Des diagrammes de normalisation multi-élémentaires (fig. 11A-B) montrent de bonnes similitudes entre les laves des groupes de Murdama, Ablah (fig. 11A), Hadn et Awat-Asoteriba (Soudan) (fig. 11B). En particulier, toutes les roches présentent des anomalies négatives marquées en Nb et Ti, et un fractionnement modéré entre terres rares. Ces caractères sont tout à fait comparables à ceux des laves des zones de subduction récentes (Briqueu et al., 1984), ce qui confirme les résultats de Roobol et al. (1983). A l’inverse, la rhyolite du groupe de Jibalah montre une faible anomalies en Nb et apparaît très riche en Hf et Zr, ce qui est cohérent avec une affinité alcaline.

Les diagramme (Th/Nb)N vs. (Tb/Nb)N (Thiéblemont et al., 1994) (fig. 12) et Zr vs. (Nb/Zr)N (fig. 13) confirment les observations précédentes. Ainsi, dans ces deux diagrammes, les laves des groupes de Murdama, Ablah, Hadn et d’Awat-Asoteriba, ainsi que les moyennes publiées par Roobol et al. (1983) s’inscrivent dans le champ du magmatisme des zones de subduction océanique, dans une position comparable à celle des laves des ceintures volcaniques anciennes (fig. 4). A l’inverse, la rhyolite du groupe de Jibalah se localise dans le champ du magmatisme alcalin post-orogénique (fig. 13).

 

Malgré un nombre d’analyses encore assez faible, cette compilation sur les séries volcaniques récentes (< 700 Ma) montre de bonnes analogies entre les laves des groupes de Murdama, Ablah, Hadn et Awat-Asoteriba et le volcanisme des zones de subduction océanique actuelles. Ceci confirme les résultats de Roobol et al. (1983) et témoigne de la persistance d’un régime de subduction postérieurement à 700 Ma, à une époque ou s’ouvrent des bassins molassiques " intra-orogéniques " (Ablah, Murdama) (Genna et al., 1999). A l’inverse, la rhyolite du groupe de Jibalah, bien que contemporaine des séries précédentes (….. Ma, BRGM, non publié), se rattache clairement au volumineux plutonisme calco-alcalin potassique à alcalin post-tectonique qui va envahir le bouclier durant toute la fin du Protérozoïque (~ 650 – 530 Ma).

 

Plutonisme tardi- à post-tectonique (> 650 Ma) : granitoïdes calco-alcalins potassiques et alcalins

 

Entre ~ 650 et 530 Ma, de très nombreux plutons granodioritiques à granitiques se mettent en place au sein du bouclier arabo-nubien. Cette période de magmatisme est de loin la mieux documentée, avec environ 1000 analyses compilées (portant sur environ 210 unités géologiques), dont une grande majorité inclut un dosage de bonne précision (" high " à " medium/high ") des éléments traces (voir en particulier les synthèses de Stuckless et al., 1985, 1986, 1987 et Laval et al., 1986).
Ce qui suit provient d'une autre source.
Cardiolipin Biosynthesis CL(20:5(5Z,8Z,11Z,14Z,17Z)/18:2(9Z,12Z)/22:5(7Z,10Z,13Z,16Z,19Z)/18:4(6Z,9Z,12Z,15Z)) (SMP0325232)

Organism: Mus musculus
Category: Metabolite Pathway / Metabolic

Summary:
Cardiolipin (CL) is an important component of the inner mitochondrial membrane where it constitutes about 20% of the total lipid composition. It is essential for the optimal function of numerous enzymes that are involved in mitochondrial energy metabolism (Wikipedia). Cardiolipin biosynthesis occurs mainly in the mitochondria, but there also exists an alternative synthesis route for CDP-diacylglycerol that takes place in the endoplasmic reticulum. This second route may supplement this pathway. All membrane-localized enzymes are coloured dark green in the image. First, dihydroxyacetone phosphate (or glycerone phosphate) from glycolysis is used by the cytosolic enzyme glycerol-3-phosphate dehydrogenase [NAD(+)] to synthesize sn-glycerol 3-phosphate. Second, the mitochondrial outer membrane enzyme glycerol-3-phosphate acyltransferase esterifies an acyl-group to the sn-1 position of sn-glycerol 3-phosphate to form 1-acyl-sn-glycerol 3-phosphate (lysophosphatidic acid or LPA). Third, the enzyme 1-acyl-sn-glycerol-3-phosphate acyltransferase converts LPA into phosphatidic acid (PA or 1,2-diacyl-sn-glycerol 3-phosphate) by esterifying an acyl-group to the sn-2 position of the glycerol backbone. PA is then transferred to the inner mitochondrial membrane to continue cardiolipin synthesis. Fourth, magnesium-dependent phosphatidate cytidylyltransferase catalyzes the conversion of PA into CDP-diacylglycerol. Fifth, CDP-diacylglycerol--glycerol-3-phosphate 3-phosphatidyltransferase synthesizes phosphatidylglycerophosphate (PGP). Sixth, phosphatidylglycerophosphatase and protein-tyrosine phosphatase dephosphorylates PGP to form phosphatidylglycerol (PG). Last, cardiolipin synthase catalyzes the synthesis of cardiolipin by transferring a phosphatidyl group from a second CDP-diacylglycerol to PG. It requires a divalent metal cation cofactor.

References:
PMID 3027100, PMID 3755721, PMID 3015943, PMID 1721057, PMID 16682971, PMID 16141072
Gut microbiome atlas model msp_0161: Terpenoid backbone biosynthesis
Organism: [Eubacterium] sp. CAG:248 (metagenomic species pangenome msp_0161)
17 reactions.
The model file names no subsystems; reactions are grouped by the subsystem or pathway that their identifiers have in BiGG, VMH, KEGG or MetaCyc.

1. (R)-Mevalonate:NAD+ oxidoreductase (CoA-acetylating), EC 1.1.1.88
   2 NAD + CoA + Mevalonic acid <-> 2 NADH + 2 H+ + HMG-CoA  (cytosol)

2. ATP:(R)-5-phosphomevalonate phosphotransferase, EC 2.7.4.2
   ATP + 5-phosphomevalonate <-> ADP + 5-diphosphomevalonate  (cytosol)

3. ATP:(R)-5-diphosphomevalonate carboxy-lyase (dehydrating), EC 4.1.1.33
   ATP + 5-diphosphomevalonate -> ADP + Phosphate + CO2 + Isopentenyldiphosphate  (cytosol)

4. Isopentenyl-diphosphate delta3-delta2-isomerase, EC 5.3.3.2
   Isopentenyldiphosphate <-> DMAPP  (cytosol)

5. Dimethylallyl-diphosphate:isopentenyl-diphosphate, EC 2.5.1.1, 2.5.1.10, 2.5.1.29
   Isopentenyldiphosphate + DMAPP -> PPi + Geranyldiphosphate  (cytosol)

6. Geranyl-diphosphate:isopentenyl-diphosphate geranyltrans-transferase, EC 2.5.1.1, 2.5.1.10, 2.5.1.29
   Isopentenyldiphosphate + Geranyldiphosphate -> PPi + Farnesyldiphosphate  (cytosol)

7. trans,trans-Farnesyl-diphosphate:isopentenyl-diphosphate, EC 2.5.1.29
   Isopentenyldiphosphate + Farnesyldiphosphate -> PPi + Geranylgeranyl diphosphate  (cytosol)

8. Hexaprenyl-pyrophosphate-synthase, EC 2.5.1.83
   3 Isopentenyldiphosphate + Farnesyldiphosphate -> 3 PPi + all-trans-Hexaprenyl diphosphate  (cytosol)

9. di-trans,poly-cis-Decaprenyl-diphosphate:isopentenyl-diphosphate, EC 2.5.1.31
   7 Isopentenyldiphosphate + trans,trans,cis-Geranylgeranyl diphosphate -> 7 PPi + Bactoprenyl diphosphate  (cytosol)

10. 2-trans,6-trans-farnesol:NADP+ 1-oxidoreductase, EC 1.1.1.216
   NADPH + H+ + 2-trans,6-trans-Farnesal -> NADP + 2-trans,6-trans-Farnesol  (cytosol)

11. CTP: 2-C-Methyl-D-erythritol 4-phosphate cytidylyltransferase, EC 2.7.7.60
   CTP + 2-C-methyl-D-erythritol4-phosphate <-> PPi + 4--cytidine5-diphospho-2-C-methyl-D-erythritol  (cytosol)

12. ATP: 4-(Cytidine 5'-diphospho)-2-C-methyl-D-erythritol, EC 2.7.1.148
   ATP + 4--cytidine5-diphospho-2-C-methyl-D-erythritol <-> ADP + 2-phospho-4--cytidine5-diphospho-2-C-methyl-D-erythritol  (cytosol)

13. 2-Phospho-4-(cytidine 5'-diphospho)-2-C-methyl-D-erythritol, EC 4.6.1.12
   CMP + 2-C-methyl-D-erythritol2-4-cyclodiphosphate -> 2-phospho-4--cytidine5-diphospho-2-C-methyl-D-erythritol  (cytosol)

14. 1-Deoxy-D-xylulose-5-phosphate isomeroreductase, EC 1.1.1.267
   NADP + 2-C-methyl-D-erythritol4-phosphate <-> NADPH + H+ + 1-deoxy-D-xylulose5-phosphate  (cytosol)

15. (E)-4-hydroxy-3-methylbut-2-en-1-yl-diphosphate:oxidized ferredoxinoxidoreductase (hydrating), EC 1.17.7.1
   2-C-methyl-D-erythritol2-4-cyclodiphosphate + 2 Reducedferredoxin <-> H2O + 1-Hydroxy-2-methyl-2-butenyl 4-diphosphate + 2 Oxidizedferredoxin  (cytosol)

16. isopentenyl-diphosphate:NAD(P)+ oxidoreductase, EC 1.17.1.2
   NADPH + H+ + 1-Hydroxy-2-methyl-2-butenyl 4-diphosphate -> H2O + NADP + Isopentenyldiphosphate  (cytosol)

17. 1-hydroxy-2-methyl-2-(E)-butenyl 4-diphosphate reductase (dmpp), EC 1.17.1.2
   NADH + H+ + 1-Hydroxy-2-methyl-2-butenyl 4-diphosphate -> H2O + NAD + DMAPP  (cytosol)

Les travaux publiés ont fréquemment eu pour objet d’évaluer les potentialités minières des différentes suites plutoniques (e.g. Jackson et Ramsay, 1986), quatre principales associations aux minéralisations distinctes étant ainsi reconnues: 1/ une association monzogranite ; 2/ une association granodiorite ; 3/ une association alkali-granite ; 4/ une association alkali-feldspar granite ; auxquelles s’ajoutent les associations syénite et monzonite, volumétriquement insignifiantes.

Dans ce schéma on reconnaît en fait deux principales groupes : 1/ un groupe calco-alcalin potassique, qui couvre les associations monzogranite, granodiorite et alkali-feldspar granite ; 2/ un groupe " alcalin " qui correspond aux peralcalines (alkali-granite) et aux granitoïdes les plus riches en potassium (monzonite, syénite).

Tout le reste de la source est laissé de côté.